PTC1 (SGD:S000002164)
GO-CAM causal activity model. Organism: Saccharomyces cerevisiae S288C.

Annotated activities:
- PTC1 has MAP kinase serine/threonine phosphatase activity; input HOG1 [PMID 11113180]
- PTC1 acts in tRNA splicing, via endonucleolytic cleavage and ligation [PMID 8196609]
- PTC1 acts in negative regulation of MAPK cascade (part of fungal-type cell wall organization or biogenesis; input SLT2) [PMID 26546002]
- PTC1 acts in mitochondrion inheritance [PMID 9529388]
- PTC1 acts in pheromone response MAPK cascade [PMID 20400943]
- PTC1 has protein binding; input NBP2; input PBS2 [PMID 14685261]
- PTC1 has protein serine/threonine phosphatase activity [PMID 10580002]
- PTC1 has protein serine/threonine phosphatase activity; input MKK1 [PMID 26546002]
Other statements:
- PTC1 (located in cytoplasm) [PMID 11113180]
- PTC1 (located in nucleus) [PMID 11113180]
Ligands:
- bermekimab (antibody, binding, selective; pKd 10.7; human)
- lutikizumab (antibody, binding, selective; pKd 11.1; human; PMID 25764208)
- lutikizumab (antibody, binding, selective; pEC50 11.2; human; PMID 25764208)
- lutikizumab (antibody, binding; pKd 9.4; monkey; PMID 25764208)

Target: IL-1α
# hsa-miR-3907

Organism: Homo sapiens
Source: miRTarBase
Content: experimentally tested microRNA to target interactions; genes are those of the organism named

Weak evidence from HITS-CLIP, PMID 19536157 (3):
COQ10B GPR132 PILRB

Weak evidence from HITS-CLIP, PMID 23313552 (2):
SLCO3A1, SLC30A5

Weak evidence from HITS-CLIP, PMID 23824327 (8):
FMN1, VPS18, HUNK, SF3A1, BMS1, SSPN, CXXC5, FADS6

Weak evidence from PAR-CLIP, PMID 20371350 (2):
TENT4A AMER2

Weak evidence from PAR-CLIP, PMID 21572407 (4):
CBY1, PAX9, RNF157, SLC2A3

Weak evidence from PAR-CLIP, PMID 22012620 (1):
- MRTFB (myocardin related transcription factor B)

Weak evidence from PAR-CLIP, PMID 22291592 (1):
- GGACT (gamma-glutamylamine cyclotransferase)

Weak evidence from PAR-CLIP, PMID 23592263 (12):
BTG2, CCND1, CDC25B, CSNK1E, FABP3, KLHL11, MRPL12, PDPR, PGAM4, SP100, TBPL1, ZNF74

Weak evidence from PAR-CLIP, PMID 26701625 (8):
- CASTOR2 (cytosolic arginine sensor for mTORC1 subunit 2)
- DAB2IP (DAB2 interacting protein)
- GNB1 (G protein subunit beta 1)
- ISY1-RAB43 (ISY1-RAB43 readthrough)
- LGALS3BP (galectin 3 binding protein)
- ONECUT3 (one cut homeobox 3)
- PGAM1 (phosphoglycerate mutase 1)
- RAB43 (RAB43, member RAS oncogene family)

Weak evidence from PAR-CLIP, PMID 27292025 (2):
NDUFB11, PPIA
References:
[Stinson 1969] Stinson, R.A.; Spencer, M.S. beta alanine aminotransferase (s) from a plant source (1969), Biochem. Biophys. Res. Commun., 34, 120-127.
[Nakano 1977] Nakano, Y.; Tokunaga, H.; Kitaoka, S. Two omega-amino acid transaminases from Bacillus cereus (1977), J. Biochem., 81, 1375-1381.
[Ito 2001] Ito, S.; Ohyama, T.; Kontani, Y.; Matslida, K.; Sakata, S.F.; Tamaki, N. Influence of dietary protein levels on beta-alanine aminotransferase expression and activity in rats (2001), J. Nutr. Sci. Vitaminol., 47, 275-282.
[West 2000] West, T.P. Role of cytosine deaminase and beta-alanine-pyruvate transaminase in pyrimidine base catabolism by Burkholderia cepacia (2000), Antonie van Leeuwenhoek, 77, 1-5.
[Yun 2004] Yun, H.; Lim, S.; Cho, B.K.; Kim, B.G. omega-Amino acid:pyruvate transaminase from Alcaligenes denitrificans Y2k-2: a new catalyst for kinetic resolution of beta-amino acids and amines (2004), Appl. Environ. Microbiol., 70, 2529-2534.
[Yun 2003] Yun, H.; Yang, Y.H.; Cho, B.K.; Hwang, B.Y.; Kim, B.G. Simultaneous synthesis of enantiomerically pure (R)-1-phenylethanol and (R)-alpha-methylbenzylamine from racemic alpha-methylbenzylamine using omega-transaminase/alcohol dehydrogenase/glucose dehydrogenase coupling reaction (2003), Biotechnol. Lett., 25, 809-814.
[Sayer 2007a] Sayer, C.; Isupov, M.N.; Littlechild, J.A. Crystallization and preliminary X-ray diffraction analysis of omega-amino acid:pyruvate transaminase from Chromobacterium violaceum (2007), Acta Crystallogr. Sect. F, 63, 117-119.
[Ingram 2006] Ingram, C.U.; Bommer, M.; Smith, M.E.; Dalby, P.A.; Ward, J.M.; Hailes, H.C.; Lye, G.J. One-pot synthesis of amino-alcohols using a de-novo transketolase and beta-alanine:pyruvate transaminase pathway in Escherichia coli (2006), Biotechnol. Bioeng., 96, 559-569.
[Sayer 2007b] Sayer, C.; Isupov, M.N.; Littlechild, J.A. Crystallization and preliminary x-ray diffraction analysis of omega-amino acid:pyruvate transaminase from Chromobacterium violaceum (2007), Acta Crystallogr. Sect. F, F63, 117-119.
[Cardenas-Fernandez 2012] Cardenas-Fernandez, M.; Neto, W.; Lopez, C.; Alvaro, G.; Tufvesson, P.; Woodley, J.M. Immobilization of Escherichia coli containing omega-transaminase activity in LentiKats (2012), Biotechnol. Prog., 28, 693-698.
[Malik 2012] Malik, M.; Park, E.; Shin, J. omega-Transaminase-catalyzed kinetic resolution of chiral amines using l-threonine as an amino acceptor precursor (2012), Green Chem., 14, 2137-2140.
[Wilding 2016] Wilding, M.; Peat, T.S.; Newman, J.; Scott, C. A beta-alanine batabolism pathway containing a highly promiscuous omega-transaminase in the 12-aminododecanate-degrading Pseudomonas sp. strain AAC (2016), Appl. Environ. Microbiol., 82, 3846-3856.
[Fuchs 2014] Fuchs, C.; Simon, R.; Riethorst, W.; Zepeck, F.; Kroutil, W. Synthesis of (R)- or (S)-valinol using omega-transaminases in aqueous and organic media (2014), Bioorg. Med. Chem., 22, 5558-5562.
[Han 2014] Han, S.W.; Shin, J.S. Metabolically driven equilibrium shift of asymmetric amination of ketones by omega-transaminase using alanine as an amino donor (2014), Biosci. Biotechnol. Biochem., 78, 1788-1790.
[Mathew 2016] Mathew, S.; Nadarajan, S.P.; Chung, T.; Park, H.H.; Yun, H. Biochemical characterization of thermostable omega-transaminase from Sphaerobacter thermophilus and its application for producing aromatic beta- and gamma-amino acids (2016), Enzyme Microb. Technol., 87-88, 52-60.
[Parthasarathy 2019] Parthasarathy, A.; Adams, L.E.; Savka, F.C.; Hudson, A.O. The Arabidopsis thaliana gene annotated by the locus tag At3g08860 encodes alanine aminotransferase (2019), Plant Direct, 3, e00171 .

- - -

#### Action item
Would you please copy, word for word, everything above from the line containing "Weak evidence from PAR-CLIP, PMID 27292025" down to the line containing "[Yun 2004] Yun, H.;", those two lines included?

#### Task result
Weak evidence from PAR-CLIP, PMID 27292025 (2):
NDUFB11, PPIA
References:
[Stinson 1969] Stinson, R.A.; Spencer, M.S. beta alanine aminotransferase (s) from a plant source (1969), Biochem. Biophys. Res. Commun., 34, 120-127.
[Nakano 1977] Nakano, Y.; Tokunaga, H.; Kitaoka, S. Two omega-amino acid transaminases from Bacillus cereus (1977), J. Biochem., 81, 1375-1381.
[Ito 2001] Ito, S.; Ohyama, T.; Kontani, Y.; Matslida, K.; Sakata, S.F.; Tamaki, N. Influence of dietary protein levels on beta-alanine aminotransferase expression and activity in rats (2001), J. Nutr. Sci. Vitaminol., 47, 275-282.
[West 2000] West, T.P. Role of cytosine deaminase and beta-alanine-pyruvate transaminase in pyrimidine base catabolism by Burkholderia cepacia (2000), Antonie van Leeuwenhoek, 77, 1-5.
[Yun 2004] Yun, H.; Lim, S.; Cho, B.K.; Kim, B.G. omega-Amino acid:pyruvate transaminase from Alcaligenes denitrificans Y2k-2: a new catalyst for kinetic resolution of beta-amino acids and amines (2004), Appl. Environ. Microbiol., 70, 2529-2534.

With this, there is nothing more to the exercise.